The potential for illicit transit of nuclear weapons and radiological materials that could be used to create a ‘dirty bomb’ not only looms large on the global political landscape, but also for the commercial ports on the frontlines of defense. Efforts have been largely focused on developing better detection technologies, but rapid response and surveillance methods are also gaining attention, as a second wave of radiation detection innovation is underway.
With the G8 placing the topic on the agenda, and a multilateral conference in Washington D.C. this April, sponsored by President Obama’s Administration, 2010 is shaping up to be an important year for nuclear security internationally.

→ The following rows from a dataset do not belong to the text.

[Thiamine biosynthesis, prokaryotes, AIR (+ DXP/glycine) => TMP/TPP (module M00895, partly present)]
(1) Sulfur-carrier protein => Adenylyl-[sulfur-carrier protein]. Sulfur-carrier protein + ATP <=> Adenylyl-[sulfur-carrier protein] + Diphosphate (R07459, EC 2.7.7.73). Catalysed by sulfur carrier protein ThiS adenylyltransferase: moeB (Spa11_39010).
(2) Adenylyl-[sulfur-carrier protein] => Thiocarboxy-[sulfur-carrier protein]. Reaction R07461. No gene of this genome is placed on this step.
(3) New starting compound: Glycine => Iminoglycine. Glycine + Oxygen <=> Iminoglycine + Hydrogen peroxide (R07463, EC 1.4.3.19). Catalysed by glycine oxidase: hcnC (Spa11_30870).
(4) 1-Deoxy-D-xylulose 5-phosphate + Iminoglycine + Thiocarboxy-[sulfur-carrier protein] => 2-[(2R,5Z)-2-Carboxy-4-methylthiazol-5(2H)-ylidene]ethyl phosphate. 1-Deoxy-D-xylulose 5-phosphate + Iminoglycine + Thiocarboxy-[sulfur-carrier protein] <=> 2-[(2R,5Z)-2-Carboxy-4-methylthiazol-5(2H)-ylidene]ethyl phosphate + Sulfur-carrier protein + 2 H2O (R10247, EC 2.8.1.10). Catalysed by thiazole synthase: thiG (Spa11_39790).
(5) 2-[(2R,5Z)-2-Carboxy-4-methylthiazol-5(2H)-ylidene]ethyl phosphate => 2-(2-Carboxy-4-methylthiazol-5-yl)ethyl phosphate. Reaction R09977. No gene of this genome is placed on this step.
(6) New starting compound: Aminoimidazole ribotide => 4-Amino-2-methyl-5-(phosphooxymethyl)pyrimidine. Aminoimidazole ribotide + S-Adenosyl-L-methionine <=> 4-Amino-2-methyl-5-(phosphooxymethyl)pyrimidine + 5'-Deoxyadenosine + L-Methionine + Formate + CO (R03472, EC 4.1.99.17). Catalysed by phosphomethylpyrimidine synthase: thiC (Spa11_16430).
(7) 4-Amino-2-methyl-5-(phosphooxymethyl)pyrimidine => 4-Amino-5-hydroxymethyl-2-methylpyrimidine diphosphate. Reaction R04509. No gene of this genome is placed on this step.
(8) 4-Amino-5-hydroxymethyl-2-methylpyrimidine diphosphate + 2-(2-Carboxy-4-methylthiazol-5-yl)ethyl phosphate => Thiamin monophosphate. 4-Amino-5-hydroxymethyl-2-methylpyrimidine diphosphate + 2-(2-Carboxy-4-methylthiazol-5-yl)ethyl phosphate <=> Thiamin monophosphate + Diphosphate + CO2 (R10712, EC 2.5.1.3). Catalysed by thiamine-phosphate pyrophosphorylase: thiE (Spa11_32480).
(9) Thiamin monophosphate => Thiamin diphosphate. ATP + Thiamin monophosphate <=> ADP + Thiamin diphosphate (R00617, EC 2.7.4.16). Catalysed by thiamine-monophosphate kinase: thiL (Spa11_11320).

[Menaquinone biosynthesis, futalosine pathway (module M00930, partly present)]
(1) Chorismate => 3-[(1-Carboxyvinyl)oxy]benzoate. Chorismate <=> 3-[(1-Carboxyvinyl)oxy]benzoate + H2O (R10666, EC 4.2.1.151). Catalysed by chorismate dehydratase: mqnA (Spa11_28000).
(2) 3-[(1-Carboxyvinyl)oxy]benzoate => 6-Amino-6-deoxyfutalosine. S-Adenosyl-L-methionine + 3-[(1-Carboxyvinyl)oxy]benzoate + H2O <=> 6-Amino-6-deoxyfutalosine + L-Methionine + HCO3- (R10667, EC 2.5.1.120). Catalysed by aminodeoxyfutalosine synthase: mqnE_2 (Spa11_41190).
(3) 6-Amino-6-deoxyfutalosine => Futalosine. 6-Amino-6-deoxyfutalosine + H2O <=> Futalosine + Ammonia (R10695, EC 3.5.4.40). Catalysed by aminodeoxyfutalosine deaminase: Spa11_27950.
(4) Futalosine => Dehypoxanthine futalosine. Reaction R08587. No gene of this genome is placed on this step.
(5) Dehypoxanthine futalosine => Cyclic dehypoxanthine futalosine. Dehypoxanthine futalosine + S-Adenosyl-L-methionine <=> Cyclic dehypoxanthine futalosine + 5'-Deoxyadenosine + L-Methionine (R08588, EC 1.21.98.1). Catalysed by cyclic dehypoxanthinyl futalosine synthase: mqnE_1 (Spa11_27990).
(6) Cyclic dehypoxanthine futalosine => 1,4-Dihydroxy-6-naphthoate. Cyclic dehypoxanthine futalosine <=> 1,4-Dihydroxy-6-naphthoate + Glycerone (R08589, EC 4.1.99.29). Catalysed by 5,8-dihydroxy-2-naphthoate synthase: mqnD (Spa11_08790).

[Methanofuran biosynthesis (module M00935, partly present)]
(1) D-Glyceraldehyde 3-phosphate => (5-Formylfuran-3-yl)methyl phosphate. (5-Formylfuran-3-yl)methyl phosphate + Orthophosphate + 2 H2O <=> 2 D-Glyceraldehyde 3-phosphate (R10935, EC 4.2.3.153). Catalysed by (5-formylfuran-3-yl)methyl phosphate synthase: Spa11_11120.
(2) (5-Formylfuran-3-yl)methyl phosphate => [5-(Aminomethyl)furan-3-yl]methyl phosphate. Reaction R11038. No gene of this genome is placed on this step.
(3) [5-(Aminomethyl)furan-3-yl]methyl phosphate => [5-(Aminomethyl)furan-3-yl]methyl diphosphate. [5-(Aminomethyl)furan-3-yl]methyl phosphate + ATP <=> [5-(Aminomethyl)furan-3-yl]methyl diphosphate + ADP (R11039, EC 2.7.4.31). Catalysed by 5-(aminomethyl)-3-furanmethanol phosphate kinase: Spa11_11570.
(4) New starting compound: L-Tyrosine => Tyramine. Reaction R00736. No gene of this genome is placed on this step.
(5) Tyramine => gamma-Glutamyltyramine. ATP + Tyramine + L-Glutamate <=> ADP + Orthophosphate + gamma-Glutamyltyramine (R10902, EC 6.3.4.24). Catalysed by tyramine---L-glutamate ligase: Spa11_11640.
(6) [5-(Aminomethyl)furan-3-yl]methyl diphosphate + gamma-Glutamyltyramine => (4-{4-[2-(gamma-L-Glutamylamino)ethyl]phenoxymethyl}furan-2-yl)methanamine. [5-(Aminomethyl)furan-3-yl]methyl diphosphate + gamma-Glutamyltyramine <=> (4-{4-[2-(gamma-L-Glutamylamino)ethyl]phenoxymethyl}furan-2-yl)methanamine + Diphosphate (R11040, EC 2.5.1.131). Catalysed by (4-(4-[2-(gamma-L-glutamylamino)ethyl]phenoxymethyl)furan-2-yl)methanamine synthase: Spa11_11580.

[C1-unit interconversion, prokaryotes (module M00140, partly present)]
(1) Tetrahydrofolate => 5,10-Methylenetetrahydrofolate. 5,10-Methylenetetrahydrofolate + Glycine + H2O <=> Tetrahydrofolate + L-Serine (R00945, EC 2.1.2.1). Catalysed by glycine hydroxymethyltransferase: glyA (Spa11_41840).
(2) 5,10-Methylenetetrahydrofolate <=> 5,10-Methenyltetrahydrofolate. 5,10-Methylenetetrahydrofolate + NADP+ <=> 5,10-Methenyltetrahydrofolate + NADPH (R01220, EC 1.5.1.5). Catalysed by methylenetetrahydrofolate dehydrogenase (NADP+) / methenyltetrahydrofolate cyclohydrolase: folD (Spa11_10720).
(3) 5,10-Methenyltetrahydrofolate <=> 10-Formyltetrahydrofolate. 5,10-Methenyltetrahydrofolate + H2O <=> 10-Formyltetrahydrofolate + H+ (R01655, EC 3.5.4.9). Catalysed by methylenetetrahydrofolate dehydrogenase (NADP+) / methenyltetrahydrofolate cyclohydrolase: folD.
(4) 10-Formyltetrahydrofolate => Tetrahydrofolate. Reaction R00943. No gene of this genome is placed on this step.

[Pantothenate biosynthesis, valine/L-aspartate => pantothenate (module M00119, partly present)]
(1) L-Valine <=> 3-Methyl-2-oxobutanoic acid. L-Valine + 2-Oxoglutarate <=> 3-Methyl-2-oxobutanoic acid + L-Glutamate (R01214, EC 2.6.1.42). Catalysed by branched-chain amino acid aminotransferase: dat (Spa11_01810), ilvE_1 (Spa11_09660), ilvE_2 (Spa11_10580), ilvE_3 (Spa11_37640).
(2) 3-Methyl-2-oxobutanoic acid => 2-Dehydropantoate. 5,10-Methylenetetrahydrofolate + 3-Methyl-2-oxobutanoic acid + H2O <=> Tetrahydrofolate + 2-Dehydropantoate (R01226, EC 2.1.2.11). Catalysed by 3-methyl-2-oxobutanoate hydroxymethyltransferase: panB (Spa11_09060).
(3) 2-Dehydropantoate => (R)-Pantoate. Reaction R02472. No gene of this genome is placed on this step.
(4) New starting compound: L-Aspartate => beta-Alanine. Reaction R00489. No gene of this genome is placed on this step.
(5) (R)-Pantoate + beta-Alanine => Pantothenate. ATP + (R)-Pantoate + beta-Alanine <=> AMP + Diphosphate + Pantothenate (R02473, EC 6.3.2.1). Catalysed by pantoate--beta-alanine ligase: panC (Spa11_44210).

The effort to secure ports from illicit transport of nuclear materials
Efforts to manage the large volume of maritime cargo are increasingly being coordinated on an inter-agency basis, which aim to recover errant nuclear materials with minimally invasive practices. The US Customs and Border Protection (CBP) is coordinating with other agencies to employ a layered approach based on advanced intelligence, effective inspections, a secure port environment, and successful implementation of examination policies and procedures. An inspection process for weapons of mass destruction includes the screening of shipping information, nonintrusive inspections, physical examinations, efforts to mitigate ‘nuisance alarms’ and other methods for a cost-effective monitoring regime.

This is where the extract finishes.